======== Data listing ========

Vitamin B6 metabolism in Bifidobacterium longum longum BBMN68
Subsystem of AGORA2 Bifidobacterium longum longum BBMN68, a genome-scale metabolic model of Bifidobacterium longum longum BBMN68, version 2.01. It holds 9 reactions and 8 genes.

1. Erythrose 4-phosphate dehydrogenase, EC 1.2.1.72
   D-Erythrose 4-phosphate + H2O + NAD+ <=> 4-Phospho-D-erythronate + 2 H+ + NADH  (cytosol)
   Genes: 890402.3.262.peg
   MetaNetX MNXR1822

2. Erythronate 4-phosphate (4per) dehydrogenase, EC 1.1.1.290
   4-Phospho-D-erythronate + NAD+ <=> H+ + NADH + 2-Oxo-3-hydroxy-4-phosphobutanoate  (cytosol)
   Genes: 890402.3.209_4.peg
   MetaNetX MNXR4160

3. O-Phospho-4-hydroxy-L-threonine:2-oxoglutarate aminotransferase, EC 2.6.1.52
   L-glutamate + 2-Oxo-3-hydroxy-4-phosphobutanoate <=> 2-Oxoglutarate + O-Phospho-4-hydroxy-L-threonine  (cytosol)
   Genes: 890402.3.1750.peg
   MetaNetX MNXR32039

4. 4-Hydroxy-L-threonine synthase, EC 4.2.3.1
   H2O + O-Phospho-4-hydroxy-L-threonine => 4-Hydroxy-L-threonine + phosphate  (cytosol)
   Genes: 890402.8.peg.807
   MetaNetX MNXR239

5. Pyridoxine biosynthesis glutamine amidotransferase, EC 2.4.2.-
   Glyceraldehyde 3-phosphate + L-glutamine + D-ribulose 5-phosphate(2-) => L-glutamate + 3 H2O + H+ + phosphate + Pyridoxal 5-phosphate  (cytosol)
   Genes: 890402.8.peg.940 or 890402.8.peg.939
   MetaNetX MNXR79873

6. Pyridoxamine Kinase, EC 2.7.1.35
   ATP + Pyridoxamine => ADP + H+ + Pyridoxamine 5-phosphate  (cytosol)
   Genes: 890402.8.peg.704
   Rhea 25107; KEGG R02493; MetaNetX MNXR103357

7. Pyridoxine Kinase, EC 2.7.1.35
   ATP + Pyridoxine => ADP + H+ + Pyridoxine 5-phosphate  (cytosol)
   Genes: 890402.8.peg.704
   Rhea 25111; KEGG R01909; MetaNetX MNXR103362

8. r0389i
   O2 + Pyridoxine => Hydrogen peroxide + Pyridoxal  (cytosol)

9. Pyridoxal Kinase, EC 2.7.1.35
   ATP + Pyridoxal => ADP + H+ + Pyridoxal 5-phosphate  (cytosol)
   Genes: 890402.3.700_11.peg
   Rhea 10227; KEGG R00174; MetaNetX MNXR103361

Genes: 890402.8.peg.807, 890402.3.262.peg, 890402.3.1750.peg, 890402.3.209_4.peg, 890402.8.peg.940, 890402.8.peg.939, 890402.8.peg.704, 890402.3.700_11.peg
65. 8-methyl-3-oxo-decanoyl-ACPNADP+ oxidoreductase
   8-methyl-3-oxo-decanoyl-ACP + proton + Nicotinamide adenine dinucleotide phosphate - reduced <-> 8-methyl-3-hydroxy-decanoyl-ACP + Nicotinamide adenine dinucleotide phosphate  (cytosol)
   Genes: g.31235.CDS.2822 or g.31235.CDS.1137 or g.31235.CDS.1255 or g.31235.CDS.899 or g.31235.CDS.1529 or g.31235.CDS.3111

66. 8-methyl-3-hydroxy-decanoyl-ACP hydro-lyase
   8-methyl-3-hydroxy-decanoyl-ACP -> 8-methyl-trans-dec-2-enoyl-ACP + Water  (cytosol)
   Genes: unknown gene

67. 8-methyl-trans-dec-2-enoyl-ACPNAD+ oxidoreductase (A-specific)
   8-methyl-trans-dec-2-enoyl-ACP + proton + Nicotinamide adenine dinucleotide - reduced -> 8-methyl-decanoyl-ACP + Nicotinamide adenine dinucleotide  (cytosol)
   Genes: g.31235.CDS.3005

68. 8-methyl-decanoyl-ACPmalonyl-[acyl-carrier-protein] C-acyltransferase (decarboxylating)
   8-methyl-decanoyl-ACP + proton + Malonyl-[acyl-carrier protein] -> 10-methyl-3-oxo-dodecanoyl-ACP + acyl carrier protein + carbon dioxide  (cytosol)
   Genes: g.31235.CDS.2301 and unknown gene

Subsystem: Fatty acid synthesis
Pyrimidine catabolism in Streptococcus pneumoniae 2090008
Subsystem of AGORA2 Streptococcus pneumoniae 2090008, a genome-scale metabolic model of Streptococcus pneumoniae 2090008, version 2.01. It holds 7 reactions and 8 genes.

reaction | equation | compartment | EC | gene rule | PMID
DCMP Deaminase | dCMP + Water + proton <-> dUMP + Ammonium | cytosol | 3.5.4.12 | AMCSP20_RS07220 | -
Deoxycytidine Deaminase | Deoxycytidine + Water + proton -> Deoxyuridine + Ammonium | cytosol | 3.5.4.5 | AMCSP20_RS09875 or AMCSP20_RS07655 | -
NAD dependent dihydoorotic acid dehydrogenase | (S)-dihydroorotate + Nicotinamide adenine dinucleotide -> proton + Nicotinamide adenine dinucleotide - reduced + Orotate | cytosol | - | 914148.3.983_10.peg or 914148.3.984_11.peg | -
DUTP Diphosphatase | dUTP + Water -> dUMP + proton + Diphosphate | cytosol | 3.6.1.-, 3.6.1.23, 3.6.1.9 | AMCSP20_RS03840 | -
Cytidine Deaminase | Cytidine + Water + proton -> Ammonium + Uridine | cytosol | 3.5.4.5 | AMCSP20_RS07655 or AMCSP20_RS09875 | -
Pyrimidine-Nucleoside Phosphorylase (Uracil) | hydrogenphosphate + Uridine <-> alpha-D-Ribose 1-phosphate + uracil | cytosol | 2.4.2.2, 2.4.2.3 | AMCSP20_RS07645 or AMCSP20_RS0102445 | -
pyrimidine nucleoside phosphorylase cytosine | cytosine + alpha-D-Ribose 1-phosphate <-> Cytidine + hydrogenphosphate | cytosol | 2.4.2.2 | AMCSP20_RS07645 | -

========

Exercise aim:
Starting at the line that contains "Subsystem: Fatty acid synthesis" and stopping after the line that contains "reaction | equation", write out every line exactly as it appears above, and no other line.

Reply to the task:
Subsystem: Fatty acid synthesis
Pyrimidine catabolism in Streptococcus pneumoniae 2090008
Subsystem of AGORA2 Streptococcus pneumoniae 2090008, a genome-scale metabolic model of Streptococcus pneumoniae 2090008, version 2.01. It holds 7 reactions and 8 genes.

reaction | equation | compartment | EC | gene rule | PMID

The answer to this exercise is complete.